May I take space to say what other dog lovers are certainly thinking a propos of the photo Dave included of his 2 "goobers": they are so stinkin cute!!! Thanks for the endorphin release=much needed to continue to put one foot in front of the other in these trying times. I have forwarded several of your podcasts over the years to true believers as well as those who "might/could" (we're New Englanders but learned this useful phrase when we lived in NC) be persuaded. Just renewed my subscription. Thanks, Dave, for what you do and how you do it.
"The Supreme Court announced on Monday, Feb 23, 2026, that it had agreed to hear a major climate lawsuit in which the oil industry is claiming it shouldn’t be sued in state courts over its role in global warming. The outcome could have wide bearing on dozens of other lawsuits around the country.
The court said it would hear arguments on a petition by Exxon Mobil and Suncor, a Canadian energy giant, in a lawsuit brought by the city and county of Boulder, Colo. The suit, first filed in 2018, sought to hold the companies liable for the effects of climate change, citing state laws."
My sources are saying, lawn signs protesting the administration are up in Sun City West, AZ. That's something. 😄
My legislature in NM ran out of time to vote on Plug-in Solar.
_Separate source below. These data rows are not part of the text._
AT2G46375, ALE2, XTH5, PCNA2, AT1G04295, AT1G02070, WIP4, IBH1, KOM, AT1G75590, BZIP61, UGT74F2, AT3G03341, NIA2, AT5G18370, PES1, AT5G50340, AT3G22470, ATCRT1, CESA4, AT3G04860, RGP3, CYP716A2, BAM1, PDC2,
AT2G28671, RR20, ARR9, MIR868, AT1G66490, PHS1, ZIGA4, RABA4D, AT5G42825, AT1G10090, AT3G62650, AT4G25250, AT2G03260, AT1G67855, AT3G19663, MCT2, AT3G06070, MAPKKK13, BOR4, UGT85A4, DRM2, RS2Z32, SMC2, LCBK1, AT4G33440,
AT4G17840, NAC095, AT2G40802, CYP82G1, GH9C2, AT4G10520, ADNT1, ATAUX2-11, AT4G25710, AT3G13440, AT5G57860, AT2G33430, PUM4, AT1G10000, AT5G16010, ZFN2, UMAMIT26, AT3G13432, AT2G25780, AT1G51035, AT4G34265, AT4G32370, UGT88A1, DPMS2, AT2G35070,
MUR3, NF-YA1, INO, AT1G30800, WRKY53, SHH1, AT3G62940, DRB5, AT5G58400, AT1G52325, AT1G57980, AGP24, AT2G37750, AT3G22072, BAK1, TBL15, TPS13, GulLO4, AT2G43880, HEB1, AT2G41120, GAE2, AT2G19160, AT3G03852, TASIR-ARF,
AT1G06760, AT3G27240, AT2G23160, AT3G19370, AT2G44140, RLP28, AT2G40430, QWRF4, CCD8, AT1G64190, BGL2, DPA4, EMB2654, KEA1, AT5G37290, AT3G16650, TOC64-III, AT2G03565, ANNAT8, AT5G03180, AT4G35905, AT2G20590, CIPK4, HB-3, AT5G52130,
AP19, AT2G23100, AT3G43710, MYB60, CLL2, AT2G28060, AT3G53590, AT5G64270, AT2G33970, DOX1, AtLEA4-1, AT3G61700, AT4G26255, AT3G48346, NCED5, ADS1, AT5G38060, AT3G52905, UGT76B1, TRN2, AT5G56480, AT4G29580, ABCB7, AT1G15002, AT4G13040,
AT2G38240, AT3G52440, AT1G21590, AT2G01480, AT2G32795, BRCC36B, AT4G34380, DEG2, AT1G56050, AT3G27360, PES2, AT1G73320, AT5G56840, AT1G10490, AVA-P4, AT1G70750, AT1G25390, AT1G02360, AT1G68180, PSBR, AT4G39756, AT4G08395, AT2G42220, AT1G51850, MDP40,
AT3G28958, AT4G39795, AT1G03070, AT3G29305, AT3G04200, AT5G60060, AT5G62360, AT2G41178, AT4G26380, AT3G08740, PRA1.B2, AT1G72460, MS1, AT2G47880, AT3G19660, AT3G48060, CYP76C4, AT1G76940, AT1G56500, AT5G17070, AT4G01740, AT2G27630, AT4G22380, AT3G09950, AT3G47342,
LOS1, RALFL10, AT5G16486, VPS24.1, GL2, AT4G16195, AT3G58193, AT2G47410, AT4G15520, RBL4, AT3G23170, XTH13, AT1G44020, ASP5, AT3G01930, AT1G69890, SQE6, AT3G51410, AT5G50930, AT4G21450, AT5G07430, AT5G52150, CAD6, AT4G22050, AT2G19010,
AT4G22980, CALS1, AT4G02820, AT3G22150, RDM4, AT3G06868, AT1G63790, AT1G30740, AT3G19035, AT5G25585, AT3G24110, AT4G11745, AT5G54100, UGT71C2, PMT5, GDI2, bZIP4, AT3G59370, LTP4, PRA1.B5, AT1G24620, AT5G13720, AT2G01900, AT5G51610, AT2G03420,
AT3G50230, AT2G36370, BIG, AT2G32320, OEP37, AT1G21580, AT3G07600, AT3G18430, AT3G09830, RAB11c, AT2G44600, AT2G25482, MES11, AT5G58840, AT2G18750, CYP709B1, AT5G11880, AT1G26730, AT4G33467, AT4G15545, AT3G59890, PRXR1, AT4G37225, AT2G25890, NAC064,
AT1G24420, EC1.4, LpxB, TPR1, AT5G55660, ARFA1B, KAPP, AT2G24240, ATOEP16-2, AT5G06520, AT1G59800, AT4G02450, SCO1, AT3G50840, AT4G03140, AT3G04480, GAE3, AT5G05090, bZIP42, AT3G60318, AT2G02700, EXPA20, TOPP1, AT5G66650, AT1G23570,
RBP31, AT5G46960, AT1G54440, LDL2, RD20, AT4G01910, AT3G52920, AT5G47390, RH20, AT1G62978, AT3G56408, AT1G80620, SLP2, AT2G17150, RABG1, AT3G59765, MLP329, TPPJ, AT5G55856, AT2G03010, AT4G31340, STE14A, AT3G55550, AT4G28340, AT2G22900,
AT1G30170, CYCD7;1, AT2G22420, AT3G47348, AT1G30660, AT1G03220, WIP2, AT3G19895, AT3G52500, MYB69, ENODL6, AT3G62950, AT1G27700, AT2G30220, AT4G39840, AT2G18780, AT1G67570, SULTR4;2, GAPC2, ABCB5, AT3G62730, HVA22E, AT2G45010, AT2G17043, AT5G23330,
AT1G75160, PEPR2, AT4G12130, AT1G61180, RD28, AT5G07572, AT1G10990, AT3G21465, AT2G22802, AT3G61410, AT3G10815, LP1, AT4G11290, AT4G22810, AT5G43211, AT2G28680, MIOX4, AT3G20720, AT4G05091, AT1G49940, XBAT33, AT5G49200, MYB19, AT3G61300, NRT2:1,
AT5G46580, CHLI1, AT3G28650, AT4G15096, AT3G45680, AT3G18957, AT3G47210, CYP706A3, AT4G18335, AT3G54310, SUP, UPL2, AT3G18420, IQD1, AT4G32375, AT3G50505, AT2G34315, AT3G11100, CHX16, AT1G56060, NRPB11, AT3G24040, AT2G18330, AT4G20460, MTO3,
NSP1, AT4G23460, BETA-TIP, AT5G54520, SDG21, CLE5, AT4G15460, AT1G22320, AT5G39900, AT2G36695, AT2G01300, AT5G17073, GRL, AT3G24670, AT2G47390, AT2G37230, DES-1-LIKE, AT3G46310, STO, HK5, AT2G04910, AT5G49560, AT5G22280, AT1G50570, NDL1,
LACS2, AT4G27190, OVA5, AT3G21770, AT3G43180, AT4G38401, AT2G22160, TAFII21, AT2G36440, AT4G24760, AT5G64190, MIR171a, AT1G27670, CIP111, RPI2, AT4G29950, SS2, GSTU4, AT2G40130, MYB66, AT3G13650, Y14, AT5G45580, DEAR3, AT1G12423,
AT5G11420, REV, OCT4, PCK2, RTFL20, AT4G18823, AT3G18815, AT5G03837, LCR51, UGT89B1, AT1G19330, AT5G04790, ENT6, AT2G40390, CYP706A1, AT2G37140, AT3G53668, AT5G63170, GC4, AT3G29070, AT1G16170, RLP12, DXPS1, AT5G01881, AT4G35130,
AT2G19540, AT1G05700, AT2G46890, HCF153, AT5G57625, AT5G63460, AtS40-3, AT3G22570, IDA, KAS III, LSMT-L, MIR393a, AT2G41810, BOB1, HDA15, AT3G48220, AT3G10260, AT1G17850, TRM26, RAP2.10, AT2G18010, RLK, LpxD1, AT5G40460, APT1,
AT5G66940, AGL24, AT1G52140, AT2G36240, DTX35, AT3G01690, AT1G29179, VOZ1, AT5G59770, AT3G15130, AT1G70160, AT5G43740, AT5G25030, AT3G18050, AT5G47306, AT3G58000, AT2G27590, EIF4E, PAPS3, AT1G12530, RAP2.7, AT4G11177, AT5G22810, AT2G26860, AT1G67060,
AT1G05870, SHA1, AGL31, HDG11, AT5G24650, ARL, AT5G14050, AT5G42530, SRS, AT5G03510, AT1G62290, AT5G47030, AT2G22760, AT3G62810, AT5G50000, AT1G76280, MSL3, TET16, DHNAT2, PCK1, AT1G27540, AT4G26480, AT4G01703, ASL15, AT5G62780,
AT3G49080, GPAT3, AT3G19300, TOE3, AT1G54120, AT5G46105, GSK1, AT5G55750, AT4G01671, AT3G62735, XTH11, AT3G60450, AT3G22220, AT4G28350, AT1G14230, MIR156g, RABA5E, MLP423, AT4G27120, AT2G04400, AT1G14930, AT3G50050, AT3G05540, AGL51, AT3G45110,
AT1G02710, AT1G79570, AT4G28780, AT1G18735, EMB2296, TIP4;1, EXLA1, AT5G20885, AT3G61770, AT2G32600, AT1G49800, CCP2, PHO2, AT1G20540, AT1G65250, PRS, IBM1, AT4G40050, AT2G43780, AT4G37030, AT4G28840, RAP2.2, AT2G46120, AT3G22520, AT4G29260,
AT3G26460, CYP71B37, MIR426, AT5G63120, XTH10, MYB46, WRKY27, AT1G61260, AT2G05970, FAB1, AT2G20720, AT3G04485, AT3G24518, UGT74E2, AT3G20710, SS1, AT5G06380, AT1G07300, EMB3131, AT2G37910, AT3G22121, AT4G25070, AT1G51030, AT3G04854, SKP2B,
SBP3, PEPR1, AT2G17160, AT1G05150, PIF3, IPK2a, CYP705A24, MKP1, SWEET4, RABA6a, AT2G40435, AT1G14470, AT5G65320, AT1G70581, AT1G60340, AT5G17740, AT1G69710, TBL7, AT4G36980, RGTA2, LOH2, AT1G20430, GTG1, AT5G13310, AT4G29270,
SRF3, AT1G04171, NAC012, AT1G34520, AT1G23160, CRK, AT3G16060, AT1G32600, AT5G20580, AT1G66852, AT3G22250, IPT7, ACBP4, AT2G27229, SNRK2-8, MLP34, AT2G02060, MLS, AT1G09440, AT2G04090, CRK11, AT5G48860, UMAMIT36, CLA1, AT1G20410,
AT1G05930, NRPE5, ACI1, AT3G60560, AT1G10150, AT1G58120, AT2G38905, NSP4, AT2G18721, RR16, ABCG19, AT5G13140, AT2G37290, AT3G44140, AT1G02074, AT4G36960, AT1G22440, SPPL4, SNX1, AT5G43020, CM3, AT3G11680, GSTU3, GRP17, SCRL12,
AT5G64710, AT3G03680, AT4G21170, AT3G11150, AT5G15780, SKD1, UBC29, TPR9, AT2G33175, AT1G73560, LCR32, AT5G03130, AT3G61400, STP14, AT3G57340, WOX8, ALDH11A3, ABCE1, AT2G25790, AT3G59340, AT2G40250, BRU6, AT2G36724, AT5G62350, ELM1,
AT4G16270, CAB2, PUB39, AT5G09580, PPR40, AT3G58030, AT1G67325, AT2G36170, AT1G64470, AT5G39630, AT5G05120, AT4G16180, AT4G01915, NIH, KRP2, KCS6, AT1G62690, AT3G56540, MEE23, AT5G02890, LCR22, SCL5, AT1G14710, AT1G14450, AIRP2,
AT2G36430, FEZ, AT3G63040, AT5G53592, AT4G10470, AT2G28050, AT1G50120, AT1G57790, AT1G19600, ALD1, AT1G28400, AT4G26540, OPR3, CALS5, AT2G40580, AT1G20230, RBL12, AT4G17850, AT4G34800, AT2G45610, MIR169e, AMP1, AT5G47970, EPF2, AT4G12820,
GSTF4, GATL3, LAG1, AT5G05710, AT1G13930, MEE59, AT2G24130, 5PTase12, AT4G32110, AT3G45220, AT5G63180, AT1G17744, AT5G67430, CLE17, AT5G66580, AT5G66370, AT1G22510, SMT1, AT4G01600, AT5G66910, HTB2, DOF6, BGLU21, AT1G04280, scpl28,
ASHH3, AT2G31220, AT4G29640, AT2G39640, AT5G44562, FLR1, AT2G35637, ftsh3, AT2G16270, CYP703A2, BXL2, AFP2, AT4G23500, AT4G16155, AT3G63090, XPO1B, AT5G18310, AT3G46270, AT4G28770, AT5G38100, AT3G05230, AT4G12670, AT3G24450, AT1G72030, AT4G02715,
AT3G14380, SDG4, AT1G61730, AT1G32930, AT3G55060, AT3G22160, bZIP75, AT3G42148, THY-1, AT1G20970, CYCA2;1, AT3G04650, SRD2, CYN, AT5G01880, AT3G61755, GulLO5, AT5G65340, AT5G61445, AT3G62140, UMAMIT4, ABCI15, PAC1, AT1G73660, AT1G35250,
AT4G34600, APL4, CPUORF47, RPT2, AT4G03811, AT2G16535, AT2G43140, AT1G62240, AT4G11876, AT1G18820, HSFB3, BAP1, PEP7, TBL25, OLI2, AT1G74490, AT5G52160, AT3G11390, AT3G57950, AT4G23530, AT1G70620, SOT7, CYP5, LBD25, AT4G39830,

I'm hell bent on installing a system for *somebody*. Is Colorado still in play? Will I have to go to Utah?
That Plug-in solar bill tracker is a great help! Just submitted comment to my reps here in Washington in support.
The comments from the AZ legislature fit the vibe I felt when visiting Phoenix two weeks ago. There's such a weird contradiction of culture down there, where people are very "freedom/don't tread on me" in some ways (the highway, with aggressive drivers and motorcyclists without helmets, gives a real Mad Max vibe). But at the same time, there's this weaponized high-control homogeneity to the suburbs. E.g. You can only paint your house the correct shade of beige.
It's madness to me that rooftop solar is the exception there, not the norm. Especially when the objections are about aesthetics and that it might offend the sightline of somebody passing by.
Please get rid of that electric buzz you've been using in your podcasts when you break in with the non-commercial. It's horrible. It's why I stopped subscribing.
Bill - the buzz is here to stay, apologies!
Also dislike the buzz (not enough to unsubscribe) and wish it was not here to stay
Any progress on eliminating the announcement for paid subscribers?
Not yet, still waiting for Substack to make this possible without splitting the comments section into two separate communities :/
Put this on the list of enshittification
QUESTION:
We can learn a lot from Ukraine's innovation in war-fighting (altho I doubt our current "warrior ethos" twits will), but we can also learn from Ukraine's weaknesses.
Kyiv has been under direct missile attack for six weeks, aimed primarily at energy infrastructure.
My question is, who if anyone is looking at ways to "harden" America's energy system from such attack?
Much of our population and economic production is on or near our coasts, well within missile range of submarines outside our territorial waters. North America may look isolated on a globe or map. That doesn't mean we're not exposed.
Clearly I missed a critical point: You have TWO dogs now?